Find Minimum in Rotated Sorted Array - LeetCode 153 Solution in python

Find Minimum in Rotated Sorted Array medium

Problem Statement

Suppose an array of length n sorted in ascending order is rotated between 1 and n times. For example, the array nums = [0,1,2,4,5,6,7] might become:

[4,5,6,7,0,1,2] if it was rotated 4 times.
[0,1,2,4,5,6,7] if it was rotated 0 times.

You must write an efficient algorithm that finds the minimum element in the rotated sorted array.

You must not use any extra space. The time complexity of your algorithm must be O(log n).

Example 1

Input: nums = [3,4,5,1,2]
Output: 1
Explanation: The original array was [1,2,3,4,5], rotated 3 times.

Example 2

Input: nums = [4,5,6,7,0,1,2]
Output: 0
Explanation: The original array was [0,1,2,4,5,6,7], rotated 4 times.

Steps

The problem leverages binary search's efficiency to find the minimum element in logarithmic time. The key is understanding that the minimum element is always the only element that is smaller than its previous element (if we consider the array circularly).

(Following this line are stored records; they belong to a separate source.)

[Shikimate pathway, phosphoenolpyruvate + erythrose-4P => chorismate (module M00022, complete in this genome)]
1) Phosphoenolpyruvate + D-Erythrose 4-phosphate => 2-Dehydro-3-deoxy-D-arabino-heptonate 7-phosphate. Phosphoenolpyruvate + D-Erythrose 4-phosphate + H2O <=> 2-Dehydro-3-deoxy-D-arabino-heptonate 7-phosphate + Orthophosphate (R01826, EC 2.5.1.54). Catalysed by 3-deoxy-7-phosphoheptulonate synthase / chorismate mutase: aroF (FOB90_02610).
2) 2-Dehydro-3-deoxy-D-arabino-heptonate 7-phosphate => 3-Dehydroquinate. 2-Dehydro-3-deoxy-D-arabino-heptonate 7-phosphate <=> 3-Dehydroquinate + Orthophosphate (R03083, EC 4.2.3.4). Catalysed by 3-dehydroquinate synthase: FOB90_01325.
3) 3-Dehydroquinate => 3-Dehydroshikimate. 3-Dehydroquinate <=> 3-Dehydroshikimate + H2O (R03084, EC 4.2.1.10). Catalysed by 3-dehydroquinate dehydratase I: aroD (FOB90_10250).
4) 3-Dehydroshikimate => Shikimate. Shikimate + NADP+ <=> 3-Dehydroshikimate + NADPH + H+ (R02413, EC 1.1.1.25). Catalysed by shikimate dehydrogenase: aroE (FOB90_01960).
5) Shikimate => Shikimate 3-phosphate. ATP + Shikimate <=> ADP + Shikimate 3-phosphate (R02412, EC 2.7.1.71). Catalysed by shikimate kinase: FOB90_01640.
6) Shikimate 3-phosphate => 5-O-(1-Carboxyvinyl)-3-phosphoshikimate. Phosphoenolpyruvate + Shikimate 3-phosphate <=> Orthophosphate + 5-O-(1-Carboxyvinyl)-3-phosphoshikimate (R03460, EC 2.5.1.19). Catalysed by 3-phosphoshikimate 1-carboxyvinyltransferase: aroA (FOB90_01320).
7) 5-O-(1-Carboxyvinyl)-3-phosphoshikimate => Chorismate. 5-O-(1-Carboxyvinyl)-3-phosphoshikimate <=> Chorismate + Orthophosphate (R01714, EC 4.2.3.5). Catalysed by chorismate synthase: aroC (FOB90_01330).

[Glycolysis, core module involving three-carbon compounds (module M00002, complete in this genome)]
1) Glycerone phosphate <=> D-Glyceraldehyde 3-phosphate. D-Glyceraldehyde 3-phosphate <=> Glycerone phosphate (R01015, EC 5.3.1.1). Catalysed by triosephosphate isomerase (TIM): FOB90_10145.
2) D-Glyceraldehyde 3-phosphate <=> 3-Phospho-D-glyceroyl phosphate. D-Glyceraldehyde 3-phosphate + Orthophosphate + NAD+ <=> 3-Phospho-D-glyceroyl phosphate + NADH + H+ (R01061, EC 1.2.1.12, 1.2.1.59). Catalysed by glyceraldehyde 3-phosphate dehydrogenase (phosphorylating): gap (FOB90_10135); glyceraldehyde-3-phosphate dehydrogenase (NAD(P)+) (phosphorylating): FOB90_02360. Alternatively: D-Glyceraldehyde 3-phosphate + Orthophosphate + NADP+ <=> 3-Phospho-D-glyceroyl phosphate + NADPH + H+ (R01063, EC 1.2.1.59). Catalysed by glyceraldehyde-3-phosphate dehydrogenase (NAD(P)+) (phosphorylating): FOB90_02360.
3) 3-Phospho-D-glyceroyl phosphate <=> 3-Phospho-D-glycerate. ATP + 3-Phospho-D-glycerate <=> ADP + 3-Phospho-D-glyceroyl phosphate (R01512, EC 2.7.2.3). Catalysed by phosphoglycerate kinase: pgk (FOB90_10140).
4) 3-Phospho-D-glycerate <=> 2-Phospho-D-glycerate. 2-Phospho-D-glycerate <=> 3-Phospho-D-glycerate (R01518, EC 5.4.2.11, 5.4.2.12). Catalysed by 2,3-bisphosphoglycerate-dependent phosphoglycerate mutase: FOB90_09105; 2,3-bisphosphoglycerate-independent phosphoglycerate mutase: FOB90_10150.
5) 2-Phospho-D-glycerate <=> Phosphoenolpyruvate. 2-Phospho-D-glycerate <=> Phosphoenolpyruvate + H2O (R00658, EC 4.2.1.11). Catalysed by enolase 1/2/3: FOB90_10155.
6) Phosphoenolpyruvate => Pyruvate. ATP + Pyruvate <=> ADP + Phosphoenolpyruvate (R00200, EC 2.7.1.40). Catalysed by pyruvate kinase: pyk (FOB90_02400).

[Tryptophan biosynthesis, chorismate => tryptophan (module M00023, complete in this genome)]
1) Chorismate => Anthranilate. Chorismate + Ammonia <=> Anthranilate + Pyruvate + H2O (R00985, EC 4.1.3.27). Catalysed by anthranilate synthase component I: FOB90_05800; anthranilate synthase component II: FOB90_05795. Alternatively: Chorismate + L-Glutamine <=> Anthranilate + Pyruvate + L-Glutamate (R00986, EC 4.1.3.27). Catalysed by anthranilate synthase component I: FOB90_05800; anthranilate synthase component II: FOB90_05795.
2) Anthranilate => N-(5-Phospho-D-ribosyl)anthranilate. N-(5-Phospho-D-ribosyl)anthranilate + Diphosphate <=> Anthranilate + 5-Phospho-alpha-D-ribose 1-diphosphate (R01073, EC 2.4.2.18). Catalysed by anthranilate phosphoribosyltransferase: trpD (FOB90_05790).
3) N-(5-Phospho-D-ribosyl)anthranilate <=> 1-(2-Carboxyphenylamino)-1-deoxy-D-ribulose 5-phosphate (R03509, EC 5.3.1.24). Catalysed by phosphoribosylanthranilate isomerase: FOB90_05780.
4) 1-(2-Carboxyphenylamino)-1-deoxy-D-ribulose 5-phosphate => Indoleglycerol phosphate. 1-(2-Carboxyphenylamino)-1-deoxy-D-ribulose 5-phosphate <=> Indoleglycerol phosphate + CO2 + H2O (R03508, EC 4.1.1.48). Catalysed by indole-3-glycerol phosphate synthase: trpC (FOB90_05785).
5) Indoleglycerol phosphate => L-Tryptophan. L-Serine + Indoleglycerol phosphate <=> L-Tryptophan + D-Glyceraldehyde 3-phosphate + H2O (R02722, EC 4.2.1.20). Catalysed by tryptophan synthase alpha chain: trpA (FOB90_05770); tryptophan synthase beta chain: trpB (FOB90_05775).

[Cysteine biosynthesis, methionine => cysteine (module M00609, complete in this genome)]
1) L-Methionine => S-Adenosyl-L-methionine. Orthophosphate + Diphosphate + S-Adenosyl-L-methionine <=> ATP + L-Methionine + H2O (R00177, EC 2.5.1.6). Catalysed by S-adenosylmethionine synthetase: FOB90_02850.
2) S-Adenosyl-L-methionine <=> S-Adenosyl-L-homocysteine (R10404, EC 2.1.1.-). Catalysed by putative AdoMet-dependent methyltransferase: FOB90_06145.
3) S-Adenosyl-L-homocysteine => S-Ribosyl-L-homocysteine. S-Adenosyl-L-homocysteine + H2O <=> S-Ribosyl-L-homocysteine + Adenine (R00194, EC 3.2.2.9). Catalysed by adenosylhomocysteine nucleosidase: FOB90_01975.
4) S-Ribosyl-L-homocysteine => L-Homocysteine. S-Ribosyl-L-homocysteine <=> (S)-4,5-Dihydroxypentane-2,3-dione + L-Homocysteine (R01291, EC 4.4.1.21). Catalysed by S-ribosylhomocysteine lyase: FOB90_04335.
5) L-Homocysteine => L-Cystathionine. O-Acetyl-L-serine + L-Homocysteine <=> L-Cystathionine + Acetate (R10305, EC 2.5.1.134). Catalysed by cystathionine beta-synthase (O-acetyl-L-serine): FOB90_08360.
6) L-Cystathionine => L-Cysteine. L-Cystathionine + H2O <=> L-Cysteine + Ammonia + 2-Oxobutanoate (R01001, EC 4.4.1.1). Catalysed by cystathionine gamma-lyase / homocysteine desulfhydrase: FOB90_08365.

[Pentose phosphate pathway, non-oxidative phase, fructose-6P => ribose-5P (module M00007, complete in this genome)]
1) D-Fructose 6-phosphate + D-Glyceraldehyde 3-phosphate <=> D-Erythrose 4-phosphate + D-Xylulose 5-phosphate (R01067, EC 2.2.1.1). Catalysed by transketolase: tkt (FOB90_00520).
2) D-Erythrose 4-phosphate + D-Fructose 6-phosphate <=> Sedoheptulose 7-phosphate + D-Glyceraldehyde 3-phosphate. Sedoheptulose 7-phosphate + D-Glyceraldehyde 3-phosphate <=> D-Erythrose 4-phosphate + D-Fructose 6-phosphate (R08575, EC 2.2.1.2). Catalysed by transaldolase: FOB90_02820.
3) Sedoheptulose 7-phosphate + D-Glyceraldehyde 3-phosphate <=> D-Ribose 5-phosphate + D-Xylulose 5-phosphate (R01641, EC 2.2.1.1). Catalysed by transketolase: tkt.
4) D-Xylulose 5-phosphate <=> D-Ribulose 5-phosphate. D-Ribulose 5-phosphate <=> D-Xylulose 5-phosphate (R01529, EC 5.1.3.1). Catalysed by ribulose-phosphate 3-epimerase: FOB90_11800.
5) D-Ribulose 5-phosphate <=> D-Ribose 5-phosphate. D-Ribose 5-phosphate <=> D-Ribulose 5-phosphate (R01056, EC 5.3.1.6). Catalysed by ribose 5-phosphate isomerase A: FOB90_05210.

[Formaldehyde assimilation, ribulose monophosphate pathway (module M00345, complete in this genome)]
1) D-Ribulose 5-phosphate + Formaldehyde <=> D-arabino-Hex-3-ulose 6-phosphate (R05338, EC 4.1.2.43). Catalysed by 3-hexulose-6-phosphate synthase: hxlA (FOB90_09055).
2) D-arabino-Hex-3-ulose 6-phosphate <=> D-Fructose 6-phosphate (R05339, EC 5.3.1.27). Catalysed by 6-phospho-3-hexuloisomerase: hxlB (FOB90_09060).
3) D-Fructose 6-phosphate <=> D-Fructose 1,6-bisphosphate. ATP + D-Fructose 6-phosphate <=> ADP + D-Fructose 1,6-bisphosphate (R00756, EC 2.7.1.11). Catalysed by 6-phosphofructokinase 1: pfkA (FOB90_02405).
4) D-Fructose 1,6-bisphosphate <=> D-Glyceraldehyde 3-phosphate. D-Fructose 1,6-bisphosphate <=> Glycerone phosphate + D-Glyceraldehyde 3-phosphate (R01068, EC 4.1.2.13). Catalysed by fructose-bisphosphate aldolase, class I: FOB90_06405; fructose-bisphosphate aldolase, class II: FOB90_04280.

Initialize: Set left = 0 and right = nums.length - 1.
Binary Search: While left < right:
- Calculate mid = (left + right) / 2.
- Case 1: nums[mid] > nums[right]: The minimum element lies in the right half of the array (because the right half is unsorted). Update left = mid + 1.
- Case 2: nums[mid] <= nums[right]: The minimum element lies in the left half of the array (including nums[mid]). Update right = mid.
Return: After the loop, left and right will both point to the index of the minimum element. Return nums[left].

Explanation

The algorithm works because of the properties of a rotated sorted array. The rotation creates a point where the sorted order is broken. The minimum element is always to the right of this break point. By comparing nums[mid] with nums[right], we can efficiently determine which half of the array contains the minimum element and narrow down the search space in each iteration.

Code

class Solution {
    public int findMin(int[] nums) {
        int left = 0;
        int right = nums.length - 1;

        while (left < right) {
            int mid = left + (right - left) / 2; // Avoid potential overflow

            if (nums[mid] > nums[right]) {
                left = mid + 1;
            } else {
                right = mid;
            }
        }

        return nums[left];
    }
}

Complexity

Time Complexity: O(log n) due to the binary search.
Space Complexity: O(1) because we use only a constant amount of extra space. The algorithm operates in-place.